- [Extracted data entries]:
+++
Genes (1015): ZNF608, TAF4, DCPS, ACO2, CS, RBM39, SRSF9, AIMP1, CBX3, INIP, HCFC1, DFFA, HMGB1, RPL29, TIPRL, RPL8, NONO, ALDH18A1, HNRNPAB, PC, RPL36A, ZC3H13, TIMM8A, BCCIP, FUBP3, PSMA5, PAFAH1B2, EIF5, MDH2, PAFAH1B3, YWHAQ, TKT, RAB10, TPM4, SCD, EEA1, PBX1, HDGFL3, ST13, DYNC1LI1, DUT, PML, DEK, CYCS, AHSA1, ACAT2, SDF2L1, PACSIN2, NUDCD3, CFL1, CCT5, AARS1, VCP, CCT3, WAPL, ACTA1, MYDGF, DNAJA1, SRSF1, CCT2, RNF20, RBM12, TPM2, PLS3, SFSWAP, AK2, FUS, ZRANB2, HSPA8, ZNF503, RPS23, EIF4A3, MCM4, SLC4A1AP, TRIP11, TRAP1, UQCRC1, PA2G4, GAPDH, GNB4, SMARCA4, SSB, VDAC1, UBA2, FOXK2, HTRA2, LONP1, NUP153, EEF2, RPL18, CHTOP, SERPINH1, SEC16A, LIN7A, FSCN1, VIM, BCAS2, SUPT5H, LGMN, RBM26, RPS12, TAB2, PHC1, ACOT13, ELOB, TFAP4, TXNDC5, POLR1C, MED15, TPX2, RPS17, MED1, CNN3, RPS10, TPM3, DPF2, PLXNB2, UBA3, STRAP, SMARCE1, EIF4G1, DNAJB1, MIER1, DHX9, SUCLG1, TRIM28, BRD8, FKBP10, GTF2F2, TCEA1, TBCA, DPYSL2, RPL7A, TUBB, NSUN2, TPP1, TALDO1, ZMYND8, BAG3, DYNLL1, PRPF40A, PSMD10, PRKDC, RBM4, PGAM1, RPL10, CTBP2, RPS8, FDX1, GPKOW, RPL21, GIPC1, HDGFL2, RBBP6, CTSB, PDLIM1, TFAM, GRPEL1, ELL, DLG1, SNRPE, NDRG1, ERC1, TRUB1, PGAM5, ALDH2, FLYWCH2, RPL23A, SCAF11, PSMC1, UBE2T, CHORDC1, UBE2NL, RPL19, DBN1, PGRMC1, HS1BP3, NUP98, GINS4, UBQLN4, HMGCS1, HSPA9, PPIH, SPTBN1, ABCE1, OTUB1, JUN, RPS3, SF3B6, PNN, ACBD3, RPS6, MPI, KIF5B, VCL, CELF1, PSMD13, KPNB1, ATIC, GMPS, SART1, IMPDH2, BLVRB, RMDN1, GOPC, RPL14, RPL36, RBM6, SNRPC, SCRN2, RAN, TPM1, TBL1X, P4HB, WDR77, KDM3B, CHD8, RPRD1A, SGTA, HNRNPU, EIF4H, LAMTOR1, LACTB2, SDF4, RPS27A, TAF15, TUBA1A, SET, RBM17, CTSC, CACYBP, EEF1G, TTC1, CLPB, HEXIM1, GLOD4, ANXA5, CEP170, NUDT5, RPL23, VPS4B, UBAP2, RPL39, MYH9, ZNF706, HSPA5, SRRM1, SPEN, YWHAB, GIGYF2, TSSC4, ADRM1, IRS4, RPS14, SLC25A5, ARHGDIA, PRRC2C, SFPQ, RPS24, PFDN1, SPTAN1, SLC3A2, TAGLN2, ATXN2, INTS10, GSTP1, SF1, MAPRE1, TPD52L2, MRPL11, PALLD, TMOD3, RPL13, CHD3, PUF60, RPS13, SYNCRIP, HDLBP, RPL4, XRCC5, GSTO1, DCTPP1, MCM7, TLE4, CPVL, RANBP9, PGLS, BAG2, PLOD2, RPL6, PSMD2, PHGDH, RPL5, ZNF326, PSME3, CRKL, BTF3, SEPHS1, GPATCH8, RBM15, GRWD1, PLIN2, GRHPR, PCF11, UBE2I, SAFB, METTL3, RPLP1, SNRPA, PEAK1, TLE3, RPS19, NAP1L1, CSTB, PGM3, TCP1, PDHB, SARNP, SH3GL1, IGF2BP1, IRGQ, RACK1, TERF2IP, RPA3, TOMM70, CALU, PPP1R2B, LSM3, LDHA, RPS2, SNX2, MTHFD1, ERP44, C9orf78, TPI1, CTTN, ADSL, GCC2, PNP, ACTB, GRB2, BANF1, PDLIM5, SF3A1, MICALL1, ANKRD17, APEX1, LMNB2, ZNF687, WDR1, PAICS, HSP90AA1, RPS26, EPS15L1, GORASP2, CTBP1, DNAJC8, UCHL3, PLIN3, BCL7C, PDXK, PPA1, DDX3X, LMNA, CAND1, HNRNPA1, U2AF1, RUVBL1, PRKCSH, BRD2, HDGF, IDH3A, FAM50A, WAC, RBFOX3, HYOU1, ZNF207, KTN1, PSMD1, TP53BP1, CD2AP, TCERG1, HNRNPL, LEO1, ERO1A, NCAPH, ETFA, FASN, YBX1, MTA2, ARL3, S100A11, RBM33, ANLN, KLC1, SERBP1, HNRNPH1, MCM3, SNX3, MAT2B, EPS15, CKB, HSPA1B, ZFR, RPS15A, LDHB, MAX, PRDX3, LOC102724023, FKBP3, PEF1, TBCB, PDIA6, NKAP, PSMD14, YWHAE, OLA1, PPM1G, ACLY, NTPCR, PCCA, NCOA6, PARK7, ATXN2L, MATR3, PRDX1, EIF2S2, GTF2I, PABPN1, PRPF8, NEFM, RPL34, YLPM1, NASP, H2AC25, NUCKS1, NUCLEOLIN, GANAB, MARCKS, TRIM33, GOLGA2, HNRNPH2, PCMT1, OCIAD1, RCN2, SPDL1, SF3B4, SBDS, SUGT1, SOX21, CHMP4B, RPL10A, RBM8A, ITGA5, BICD2, YWHAZ, H2BC21, CD2BP2, ZHX2, CLTA, TRA2B, PDCD5, TXNDC12, HSP90AB1, ADAR, PDCD6IP, CCDC6, DTYMK, CSDE1, MED4, PGK1, STUB1, NUCB1, UBAP2L, ILKAP, ATP6V1A, EIF4A1, CSTF2T, MTPN, LIMD1, AIP, ACACA, AKAP12, PSMC6, RHOA, MAP1B, GART, EIF3CL, PSME3IP1, CSE1L, RNPS1, TCF7, USP7, PHC3, STMN1, SPART, HMBS, VHL, PSMA6, COA7, AMOT, RBM22, SRSF3, RPS18, IRF2BPL, POLD2, PSMC4, GATAD2A, EIF5A, SEPTIN2, SF3B5, TUBB4B, GOLGB1, EPB41L2, PDIA3, HNRNPK, POU2F1, PRDX6, ADPRS, PRPS1, CLNS1A, CDC5L, DSP, PSPH, EIF1AX, DKC1, RARS1, AGFG1, TACO1, SNRPD3, TPT1, TXN, CPSF7, VTA1, AK4, CNBP, ENO1, PDIA4, MRE11, BRD4, SNRPB, EXOSC1, QRICH1, NSFL1C, CANX, HNRNPF, SETD7, SRSF2, CYP51A1, CHCHD3, UPF3B, BOD1L1, DIABLO, MEIS2, FOXP4, LSM4, SMC1A, CDC37, ANXA11, DHFR, HTATSF1, EEF1A1, DDX17, DDB1, PPM1F, ALDOC, FKBP4, RAI1, DCTN2, ALB, RAVER1, MYL6, C1orf35, SF3A3, TCF12, NUTF2, NUDC, MARS1, PFDN5, ACADSB, RPLP0, PRPF4, RPL32, SYAP1, XRCC6, RABEP1, PDE12, RPL17, YARS1, CLTC, CLIC1, CAPZA1, EIF4B, TXNDC17, CALR, LRRFIP1, PSIP1, SERPINE2, PHACTR4, XPO1, CAP1, NCOR1, PRDX2, ZNF703, PAK2, UBQLN2, NME1, RPS3A, EDF1, HGS, ESD, RTN3, PAF1, GALK1, IK, UQCRH, CAST, PRDX4, NRF1, SRRT, CPOX, TMPO, SCAF8, FLNC, UCHL5, CREB1, NCOA2, PPP1R8, DDX39B, TLN1, ACTN4, KHDRBS1, HOXA5, PRPF19, KPNA2, FH, GAA, DACH2, FKBP1A, DAZAP1, NCOR2, REXO2, CDK1, RBM10, UCHL1, CDKN2A, PSMC3, CCT6B, PPIA, RING1, PTGES3, H2AC20, UBXN7, USP5, NDUFA8, UBQLN1, RANBP3, PCBP1, ARID1B, CAT, RPL22, RBMX, HNRNPA0, CHCHD2, BICRA, SNRPG, RCN1, THOC3, HCCS, RAD23B, NOSIP, SNU13, RANBP1, FOXJ3, CCT6A, EIF6, STIP1, TACC3, HNRNPDL, AASDHPPT, IRF2BP2, HPRT1, SRSF5, EIF3I, SRI, TIMCC, H2BC18, PSPC1, RNF40, RBM25, LSM8, GPI, ATP1A2, PSMA4, SLC16A11, TRIP6, THOC7, NIPBL, CENPF, SF3A2, SUMO1, CNOT12, SNRNP200, RPL3, RPL35, EZR, SEPTIN11, ALDH1A2, GLRX3, PTPN11, SNRNP70, FLOT1, NUCB2, CHERP, UBA1, GSPT1, EMSY, PIN4, CNPY2, PSAT1, HSP90B1, BSG, WBP11, LARP4, EMC8, EEF1D, CKAP4, RPL7, SRSF11, CBR3, ACTN1, OAT, MCM5, ZYX, PPA2, RPS5, NPM3, VDAC2, PPIF, ASNS, HADH, DARS1, NME2, PSMD4, PSMB6, CIAPIN1, DNAJC7, FUBP1, BACC1, CREG1, PHF6, ZNF318, LUC7L3, ZC3HAV1, CCAR2, RBBP7, RBM3, CPNE1, AKR7A2, TP53, RPS25, PSMA3, KHSRP, RPL28, LRPAP1, MAD1L1, CAPRIN1, SEPTIN9, UBE2C, RPS4X, HNRNPR, SMARCC2, AKR1B1, PSMA1, ACAT1, EXOSC8, ATP5F1B, CIAO2B, NUSAP1, COX5A, NUMA1, ZC3H4, HMGB2, TOX4, FOXK1, DRAP1, FLNA, HDDC2, ANP32A, HMGB3, TIAL1, SHTN1, ALDH9A1, BPNT1, CMC2, JPT2, POLDIP3, UBE2M, ABHD14B, PTPRF, ADSS2, ECHS1, SUMO2, RPL30, SAP130, DDT, SRSF6, RPS20, SON, MORC3, COPS4, DSTN, SCRIB, SEC13, BCLAF1, RNH1, GATAD2B, SIN3A, PSMB2, PCBP2, TPR, RIF1, PMPCB, HINT1, MAT2A, ALDOA, HSPH1, TARDBP, C1QBP, PPP2R1A, SNW1, RCC1, SNRPD1, PTK7, RRBP1, LAMC1, RPL15, RPL24, AHNAK2, ACIN1, NAP1L4, SF3B3, KRAS, RPL12, NPM1, HNRNPH3, PKM, HMOX2, CLHC1, RPA2, PFN1, RPSA, H2AZ2, SF3B1, SMARCC1, GINS2, LSM12, PABPC1, RPL27, KMT2D, BCOR, RTF1, CCT8, FIP1L1, SRSF7, ARID1A, CBX1, WDR33, GOLGA3, MTHFD2, CCT7, HNRNPA2B1, TUBA1B, SF3B2, GTF2F1, PCNA, ZC3H18, SPC24, FOXC1, LMNB1, CSTF2, HNRNPD, SHMT2, ARF3, PBK, TCF20, ALDH1B1, CRTC1, GTF2E1, EWSR1, IMMT, QSER1, CAD, RPL13A, TFG, NUP50, H1-10, CAPNS1, LAMTOR5, GABPB1, PTBP1, VARS1, GLO1, RPRD1B, SRM, ZHX3, PARP1, RPRD2, UBE2S, RSF1, HNRNPM, ELAVL1, TMF1, UBE2D3, KMT2A, FLNB, AHNAK, PSMB7, ECI2, PRKAR2A, DBNL, ACTBL2, TCOF1, CORO1C, SSBP1, HSPD1, ILF3, EIF3G, MYG1, PABPC4, BCL9, ENAH, ZC3H11A, FHL1, PSMD9, TTLL12, HDDC3, DLD, SRRM2, HSPA4, TXLNG, PPIL1, GOLIM4, SEC31A, RTRAF, MYCBP, THRAP3, MPST, AHCY, ANP32B, MKI67, GTF2A1, AHSG, YWHAG, CA2, AAMP, LUC7L2, MIF, EIF4E, PRRC2A, RPL26, CCT4, G3BP2, QKI, TUFM, EPRS1, RPS16, ASF1B, SNRPA1, ZC3H14, RANGAP1, SFXN1, HNRNPA3, RPL31, KATNAL2, GPHN, RPE, SCAF4, SEPTIN8, DDX1, MAP4, ZPR1, PPP1R7, RPL18A, PFAS, ABI1, PCNP, PHAX, RCC2, RPL27A, TXLNA, ATF2, PEBP1, HNRNPC, RPL37A, MCM2, RBBP4, BAG6, TES, GMNN, AIFM1, SSU72, IKBIP, IWS1, AFDN, U2AF2, DNAJA2, MDC1, CPSF6, TBCE, FOXP1, MCCC1, MCM6, WDR26, ALYREF
Column: 41467_2022_32689_MOESM9_ESM.xlsx-fig4b-20min-Gene_Symbol
Paper: PMC4350512
Source: Rummagene, which extracts columns of genes from supplementary tables. Genes are given as human symbols even where the study used another organism, and not in the table's order.

Column: tp2014103x2.xls-supp1-Gene
Caption: Click here for additional data file
Genes (36): AMT, GLRA3, GLUD1, SHMT1, GRIN2C, VIP, PER2, GRIN2B, GLRA2, DLD, BMAL2, GRIN2D, PPP3R2, GRIN2A, ADORA2A, ADORA1, FDXR, SLC29A1, MTHFR, BMAL1, SLC1A2, GLUL, GATA4, GLRB, SHMT2, GRIN1, GLDC, GRIN3A, SLC6A5, GCSH, GOT1, GRIA3, NPY, GLRA1, SLC6A9, GRIN3B
Paper: PMC11928771
Source: Rummagene, which extracts columns of genes from supplementary tables. Genes are given as human symbols even where the study used another organism, and not in the table's order.

Column: CAM4-14-e70813.nxml-TABLE_3-Target
Genes (8): CASP3, CXCL8, IL6, JUN, MMP9, PPARG, PTGS2, TNF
+++
Using the records above, restate word for word the lines from the one with "Paper: PMC4350512" through the one with "Caption: Click here for additional data file", both included.

Paper: PMC4350512
Source: Rummagene, which extracts columns of genes from supplementary tables. Genes are given as human symbols even where the study used another organism, and not in the table's order.

Column: tp2014103x2.xls-supp1-Gene
Caption: Click here for additional data file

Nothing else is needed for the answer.